Segundo ela, o desenvolvimento de estratégias para a promoção dos protocolos ESG nas empresas exige que os programas de compliance priorizem o monitoramento dos riscos que comprometem a questão social, sem prejuízo da urgência da pauta ambiental e da necessidade de avançar em termos de governança.
Em 2021, o Brasil registrou 6.003 casos de racismo, aumento de 31% sobre os 4.565 casos em relação ao ano anterior, segundo o Anuário Brasileiro de Segurança Pública. A pesquisa também revelou a disparidade entre negros e brancos vítimas da letalidade policial: 84,1% das vítimas eram negras.
Racismo institucional
No ambiente empresarial, o racismo se repete, apesar de dados ainda serem escassos no país. Uma pesquisa realizada no ano passado pela plataforma de empregos Indeed, em parceria com o Instituto Guetto, apontou que seis em cada dez profissionais brasileiros sentem discriminação racial no ambiente de trabalho e 47% deles dizem ter presenciado isso.
Recentemente, uma empresa foi condenada pelo TRF-4 (Tribunal Regional Federal da 4.ª Região) a indenizar em R$ 20 mil um funcionário negro que foi submetido a humilhações de conotação racista infligidas por um fornecedor da empresa (um terceiro, portanto). O tribunal considerou que a empresa estava ciente dessas humilhações e teve de responder por sua omissão.
“Existem manifestações diárias e sucessivas de preconceito racial no âmbito das empresas. E são casos com grande impacto social e com repercussão, inclusive, na esfera criminal, tendo todas as credenciais para serem considerados eventos tão danosos à imagem e às finanças da empresa quanto os casos de corrupção”, afirma Ana Paula.
Avanços e soluções
Mas nem todas as empresas ignoram o problema. Em junho do ano passado, 45 companhias de diferentes setores lançaram uma iniciativa para combater o racismo no país, o “Mover - Movimento pela Equidade Racial”. Nomes de peso como Ambev, Coca-Cola, Carrefour e Nestlé integram a iniciativa.

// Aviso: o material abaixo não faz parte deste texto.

Nicotinate and nicotinamide metabolism in an organism or community that the file does not name
Subsystem of SRR9222322.asm1 (Gibbons-Lab/2021_microbiome_course_data), a genome-scale metabolic model of an organism or community that the file does not name. It holds 3 reactions and 2 genes.
The model file names no subsystems; reactions are grouped by the subsystem or pathway that their identifiers have in BiGG, VMH, KEGG or MetaCyc.

- L-Aspartate + NAD+ → 2 H+ + Iminoaspartate + NADH in the cytosol. L-aspartate oxidase (EC 1.4.1.21), encoded by k141_57_213. Rhea 42440, 42441; KEGG R07410; MetaNetX MNXR96089.
- L-Aspartate + NADP+ → 2 H+ + Iminoaspartate + NADPH in the cytosol. L-aspartate oxidase (EC 1.4.1.21), encoded by k141_57_213. Rhea 42444, 42445; KEGG R07407; MetaNetX MNXR96090.
- H+ + Nicotinate + 5-Phospho-alpha-D-ribose 1-diphosphate ⇌ Nicotinate D-ribonucleotide + Diphosphate in the cytosol. NAPRTase (rev) (EC 2.4.2.11), encoded by k141_77_55. Rhea 13393, 13394; MetaNetX MNXR101910.

Genes: k141_57_213, k141_77_55
MAR05169 | 855 ATP + 21 glycyl-tRNA(gly) + 856 H2O + 21 L-alanyl-tRNA(ala) + 20 L-arginyl-tRNA(arg) + 11 L-asparaginyl-tRNA(asn) + 10 L-aspartyl-tRNA(asp) + 5 L-cysteinyl-tRNA(cys) + 17 L-glutaminyl-tRNA(gln) + 22 L-glutamyl-tRNA(glu) + 6 L-histidyl-tRNA(his) + 10 L-isoleucyl-tRNA(ile) + 31 L-leucyl-tRNA(leu) + 19 L-lysyl-tRNA(lys) + 12 L-methionyl-tRNA(met) + 6 L-phenylalanyl-tRNA(phe) + 12 L-prolyl-tRNA(pro) + 20 L-seryl-tRNA(ser) + 12 L-threonyl-tRNA(thr) + 5 L-tryptophanyl-tRNA(trp) + 4 L-tyrosyl-tRNA(tyr) + 21 L-valyl-tRNA(val) => 855 ADP + 1147 H+ + 855 Pi + STAR + 21 tRNA(ala) + 20 tRNA(arg) + 11 tRNA(asn) + 10 tRNA(asp) + 5 tRNA(cys) + 17 tRNA(gln) + 22 tRNA(glu) + 21 tRNA(gly) + 6 tRNA(his) + 10 tRNA(ile) + 31 tRNA(leu) + 19 tRNA(lys) + 12 tRNA(met) + 6 tRNA(phe) + 12 tRNA(pro) + 20 tRNA(ser) + 12 tRNA(thr) + 5 tRNA(trp) + 4 tRNA(tyr) + 21 tRNA(val) | cytosol | - | - | - Closed in the default model.
MAR05170 | 579 ATP + 13 glycyl-tRNA(gly) + 580 H2O + 10 L-alanyl-tRNA(ala) + 4 L-arginyl-tRNA(arg) + 3 L-asparaginyl-tRNA(asn) + 9 L-aspartyl-tRNA(asp) + 8 L-cysteinyl-tRNA(cys) + 4 L-glutaminyl-tRNA(gln) + 11 L-glutamyl-tRNA(glu) + 3 L-histidyl-tRNA(his) + 12 L-isoleucyl-tRNA(ile) + 28 L-leucyl-tRNA(leu) + 11 L-lysyl-tRNA(lys) + 4 L-methionyl-tRNA(met) + 5 L-phenylalanyl-tRNA(phe) + 19 L-prolyl-tRNA(pro) + 20 L-seryl-tRNA(ser) + 10 L-threonyl-tRNA(thr) + 3 L-tryptophanyl-tRNA(trp) + 4 L-tyrosyl-tRNA(tyr) + 12 L-valyl-tRNA(val) => 579 ADP + GM2A + 767 H+ + 579 Pi + 10 tRNA(ala) + 4 tRNA(arg) + 3 tRNA(asn) + 9 tRNA(asp) + 8 tRNA(cys) + 4 tRNA(gln) + 11 tRNA(glu) + 13 tRNA(gly) + 3 tRNA(his) + 12 tRNA(ile) + 28 tRNA(leu) + 11 tRNA(lys) + 4 tRNA(met) + 5 tRNA(phe) + 19 tRNA(pro) + 20 tRNA(ser) + 10 tRNA(thr) + 3 tRNA(trp) + 4 tRNA(tyr) + 12 tRNA(val) | cytosol | - | - | - Closed in the default model.
MAR05171 | 975 ATP + 28 glycyl-tRNA(gly) + 976 H2O + 38 L-alanyl-tRNA(ala) + 23 L-arginyl-tRNA(arg) + 5 L-asparaginyl-tRNA(asn) + 14 L-aspartyl-tRNA(asp) + 6 L-cysteinyl-tRNA(cys) + 7 L-glutaminyl-tRNA(gln) + 15 L-glutamyl-tRNA(glu) + 10 L-histidyl-tRNA(his) + 6 L-isoleucyl-tRNA(ile) + 37 L-leucyl-tRNA(leu) + 14 L-lysyl-tRNA(lys) + 14 L-methionyl-tRNA(met) + 10 L-phenylalanyl-tRNA(phe) + 26 L-prolyl-tRNA(pro) + 25 L-seryl-tRNA(ser) + 10 L-threonyl-tRNA(thr) + 3 L-tryptophanyl-tRNA(trp) + 14 L-tyrosyl-tRNA(tyr) + 20 L-valyl-tRNA(val) => 975 ADP + apocytochrome-C + 1308 H+ + 975 Pi + 38 tRNA(ala) + 23 tRNA(arg) + 5 tRNA(asn) + 14 tRNA(asp) + 6 tRNA(cys) + 7 tRNA(gln) + 15 tRNA(glu) + 28 tRNA(gly) + 10 tRNA(his) + 6 tRNA(ile) + 37 tRNA(leu) + 14 tRNA(lys) + 14 tRNA(met) + 10 tRNA(phe) + 26 tRNA(pro) + 25 tRNA(ser) + 10 tRNA(thr) + 3 tRNA(trp) + 14 tRNA(tyr) + 20 tRNA(val) | cytosol | - | - | - Closed in the default model.
MAR05172 | 1050 ATP + 18 glycyl-tRNA(gly) + 1051 H2O + 22 L-alanyl-tRNA(ala) + 12 L-arginyl-tRNA(arg) + 12 L-asparaginyl-tRNA(asn) + 26 L-aspartyl-tRNA(asp) + 6 L-cysteinyl-tRNA(cys) + 14 L-glutaminyl-tRNA(gln) + 15 L-glutamyl-tRNA(glu) + 9 L-histidyl-tRNA(his) + 12 L-isoleucyl-tRNA(ile) + 39 L-leucyl-tRNA(leu) + 18 L-lysyl-tRNA(lys) + 8 L-methionyl-tRNA(met) + 20 L-phenylalanyl-tRNA(phe) + 15 L-prolyl-tRNA(pro) + 31 L-seryl-tRNA(ser) + 25 L-threonyl-tRNA(thr) + 7 L-tryptophanyl-tRNA(trp) + 13 L-tyrosyl-tRNA(tyr) + 28 L-valyl-tRNA(val) => 1050 ADP + glycogenin + 1389 H+ + 1050 Pi + 22 tRNA(ala) + 12 tRNA(arg) + 12 tRNA(asn) + 26 tRNA(asp) + 6 tRNA(cys) + 14 tRNA(gln) + 15 tRNA(glu) + 18 tRNA(gly) + 9 tRNA(his) + 12 tRNA(ile) + 39 tRNA(leu) + 18 tRNA(lys) + 8 tRNA(met) + 20 tRNA(phe) + 15 tRNA(pro) + 31 tRNA(ser) + 25 tRNA(thr) + 7 tRNA(trp) + 13 tRNA(tyr) + 28 tRNA(val) | cytosol | - | - | 10395894, 10721716, 15489334, 8602861, 8661012 Closed in the default model.
MAR05174 | 1425 ATP + 32 glycyl-tRNA(gly) + 1426 H2O + 34 L-alanyl-tRNA(ala) + 22 L-arginyl-tRNA(arg) + 20 L-asparaginyl-tRNA(asn) + 22 L-aspartyl-tRNA(asp) + 10 L-cysteinyl-tRNA(cys) + 13 L-glutaminyl-tRNA(gln) + 31 L-glutamyl-tRNA(glu) + 16 L-histidyl-tRNA(his) + 25 L-isoleucyl-tRNA(ile) + 38 L-leucyl-tRNA(leu) + 35 L-lysyl-tRNA(lys) + 7 L-methionyl-tRNA(met) + 21 L-phenylalanyl-tRNA(phe) + 20 L-prolyl-tRNA(pro) + 43 L-seryl-tRNA(ser) + 25 L-threonyl-tRNA(thr) + 9 L-tryptophanyl-tRNA(trp) + 17 L-tyrosyl-tRNA(tyr) + 35 L-valyl-tRNA(val) => 1425 ADP + 1904 H+ + LPL + 1425 Pi + 34 tRNA(ala) + 22 tRNA(arg) + 20 tRNA(asn) + 22 tRNA(asp) + 10 tRNA(cys) + 13 tRNA(gln) + 31 tRNA(glu) + 32 tRNA(gly) + 16 tRNA(his) + 25 tRNA(ile) + 38 tRNA(leu) + 35 tRNA(lys) + 7 tRNA(met) + 21 tRNA(phe) + 20 tRNA(pro) + 43 tRNA(ser) + 25 tRNA(thr) + 9 tRNA(trp) + 17 tRNA(tyr) + 35 tRNA(val) | cytosol | - | - | - Closed in the default model.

Para Ana Paula, algumas medidas podem auxiliar os empreendimentos nacionais na busca pelo estabelecimento de protocolos ESG que incluam o combate ao racismo. Entre eles, a inclusão e desenvolvimento de lideranças que pertencem a grupos minoritários; a definição de metas de diversidade, após pesquisa para a realização de censo corporativo.
Na opinião da advogada, os grandes players do mercado, que são grandes consumidores de insumos e serviços, podem definir métricas de capital humano aos seus fornecedores, cobrando responsabilidade social e diversidade; as empresas também podem criar programas de responsabilidade social ou aderir a programas existentes em outras instituições governamentais ou não-governamentais, e procurar implementar a cultura de diversidade de forma sistêmica, realizando campanhas de comunicação interna sobre as vantagens da promoção da diversidade para a empresa e para a sociedade.

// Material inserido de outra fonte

One subsystem of Model Exported from COBRA Toolbox (emilpaulitz/PCM), a genome-scale metabolic model of an organism or community that the file does not name: 4 reactions and 2 genes.

- O-Acetyl-L-serine + Hydrosulfide → Acetate + Cysteine in the chloroplast. O3-acetyl-L-serine:hydrogen-sulfide 2-amino-2-carboxyethyltransferase; (EC 2.5.1.47), encoded by ATSus_1_2G42680.
- Adenosine 5-triphosphate + 3 H+, proton + Adenosine 5-phosphosulfate → Adenosine 5-diphosphate + 3'-Phosphoadenylyl sulfate in the chloroplast. ATP:adenylylsulfate 3'-phosphotransferase, encoded by ATSus_1_2G15550. Imported from aragem model, gpr from Uniprot
- Succinyl-CoA + Homoserine → 4 H+, proton + O-Succinyl-L-homoserine + CoA in the chloroplast. succinyl-CoA:L-homoserine O-succinyltransferase, no gene assigned.
- 4 H+, proton + O-Succinyl-L-homoserine + CoA → Succinyl-CoA + Homoserine in the chloroplast. succinyl-CoA:L-homoserine O-succinyltransferase (reversible), no gene assigned.

Genes: ATSus_1_2G15550, ATSus_1_2G42680

Subsystem: Sulfur metabolism
One subsystem of AGORA2 Alcaligenes faecalis subsp faecalis NCIB 8687, a genome-scale metabolic model of Alcaligenes faecalis subsp faecalis NCIB 8687, version 2.01: 20 reactions and 31 genes.

- L-aspartate + ATP -> 4-Phospho-L-aspartate + ADP in the cytosol. aspartate kinase, irreversible, encoded by 1156918.4.1897.peg.
- L-Aspartate 4-semialdehyde + NADP+ + phosphate <-> 4-Phospho-L-aspartate + H+ + NADPH in the cytosol. aspartate-semialdehyde dehydrogenase (EC 1.2.1.11), encoded by 1156918.4.264_2.peg.
- Choline sulfate + H2O -> Choline + H+ + sulfate in the cytosol. Choline sulfate sulfohydrolase (EC 3.1.6.6), encoded by g.24921.CDS.1498.
- Choline + NAD+ -> betaine aldehyde + H+ + NADH in the cytosol. choline dehydrogenase (EC 1.1.1.-, 1.1.1.1), encoded by g.24921.CDS.1129 or g.24921.CDS.1754 or g.24921.CDS.2800 or g.24921.CDS.2671 or g.24921.CDS.1817.
- betaine aldehyde + H2O + NAD+ -> glycine betaine + 2 H+ + NADH in the cytosol. betaine-aldehyde dehydrogenase (EC 1.2.1.8), encoded by g.24921.CDS.3332.
- betaine aldehyde + H2O + NADP+ -> glycine betaine + 2 H+ + NADPH in the cytosol. betaine-aldehyde dehydrogenase (EC 1.2.1.8), encoded by g.24921.CDS.3332.
- S-Aminomethyldihydrolipoylprotein + 5,6,7,8-Tetrahydrofolate -> Dihydrolipolprotein + 5,10-Methylenetetrahydrofolate + Ammonium in the cytosol. glycine cleavage complex (EC 2.1.2.10), encoded by ((g.24921.CDS.2846)) or ((g.24921.CDS.1075)).
- Dihydrolipolprotein + NAD+ -> H+ + Lipoylprotein + NADH in the cytosol. glycine-cleavage complex (EC 1.8.1.4), encoded by ((g.24921.CDS.800)) or ((g.24921.CDS.2846)) or ((g.24921.CDS.2846)).
- L-serine + 5,6,7,8-Tetrahydrofolate <-> Glycine + H2O + 5,10-Methylenetetrahydrofolate in the cytosol. Glycine Hydroxymethyltransferase, Reversible (EC 2.1.2.1), encoded by 1156918.4.1425.peg or 1156918.4.2188.peg or 1156918.4.2191.peg.
- H+ + 3-hydroxypyruvate + NADH <-> D-glycerate + NAD+ in the cytosol. glycerate dehydrogenase (EC 1.1.1.29), encoded by ((g.24921.CDS.188)) or ((g.24921.CDS.188)).
- H+ + 3-hydroxypyruvate + NADPH <-> D-glycerate + NADP+ in the cytosol. Glycerate dehydrogenase (NADP) (EC 1.1.1.79, 1.1.1.81), encoded by ((g.24921.CDS.188)) or ((g.24921.CDS.188)).
- L-homoserine + NAD+ <-> L-Aspartate 4-semialdehyde + H+ + NADH in the cytosol. homoserine dehydrogenase (NADH) (EC 1.1.1.3), encoded by 1156918.4.1778.peg.
- L-homoserine + NADP+ <-> L-Aspartate 4-semialdehyde + H+ + NADPH in the cytosol. homoserine dehydrogenase (NADPH) (EC 1.1.1.3), encoded by 1156918.4.1778.peg.
- ATP + L-homoserine -> ADP + H+ + O-phosphonato-L-homoserine(2-) in the cytosol. homoserine kinase (EC 2.7.1.39), encoded by 1156918.4.251_6.peg.
- H2O + O-phosphonato-L-homoserine(2-) -> phosphate + L-threonine in the cytosol. Threonine Synthase (EC 4.2.3.1), encoded by 1156918.4.1777.peg.
- L-threonine -> 2-Oxobutanoate + Ammonium in the cytosol. L-Threonine Deaminase (EC 4.3.1.19), encoded by 1156918.4.1579_3.peg or 1156918.4.2126_2.peg or 1156918.4.889_1.peg.
- 3-Phospho-D-glycerate + NAD+ <-> 3-phosphonatooxypyruvate(3-) + H+ + NADH in the cytosol. 3-Phospho-D-glycerateNAD+ 2-oxidoreductase (EC 1.1.1.95), encoded by 1156918.4.1272.peg or 1156918.4.2010.peg or 1156918.4.2495.peg.
- 3-phosphonatooxypyruvate(3-) + L-glutamate -> 2-Oxoglutarate + O-Phospho-L-serine in the cytosol. Phosphoserine Transaminase (EC 2.6.1.52), encoded by 1156918.4.2190_2.peg or 1156918.4.24_2.peg.
- H2O + O-Phospho-L-serine -> phosphate + L-serine in the cytosol. Phosphoserine Phosphatase (L-Serine) (EC 3.1.3.3), encoded by 1156918.4.1007_4.peg or 1156918.4.1365_7.peg or 1156918.4.2313_4.peg.
- H2O + O2 + Sarcosine -> formaldehyde + Glycine + Hydrogen peroxide in the cytosol. sarcosine oxidase (EC 1.5.3.1), encoded by g.24921.CDS.401.

Genes: 1156918.4.264_2.peg, 1156918.4.1897.peg, g.24921.CDS.3332, g.24921.CDS.1129, g.24921.CDS.1754, g.24921.CDS.2800, g.24921.CDS.2671, g.24921.CDS.1817, g.24921.CDS.1498, g.24921.CDS.2846, g.24921.CDS.1075, g.24921.CDS.800, 1156918.4.1425.peg, 1156918.4.2188.peg, 1156918.4.2191.peg, g.24921.CDS.188, 1156918.4.1778.peg, 1156918.4.251_6.peg, 1156918.4.1272.peg, 1156918.4.2010.peg, 1156918.4.2495.peg, 1156918.4.2190_2.peg, 1156918.4.24_2.peg, 1156918.4.1007_4.peg, 1156918.4.1365_7.peg, 1156918.4.2313_4.peg, g.24921.CDS.401, 1156918.4.1579_3.peg, 1156918.4.2126_2.peg, 1156918.4.889_1.peg, 1156918.4.1777.peg

Subsystem: Glycine, serine, alanine, and threonine metabolism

“A conta da discriminação racial começa a ficar mais visível nas empresas, demonstrando que esse risco deve ser atacado com a mesma determinação dedicada a outros eventos que podem causar danos à reputação e prejuízos financeiros à organização. É importante, também, que o pensamento corporativo evolua para que essas medidas sejam amparadas com base na igualdade e na justiça social, pois elas simplesmente miram no que é o certo”, afirma.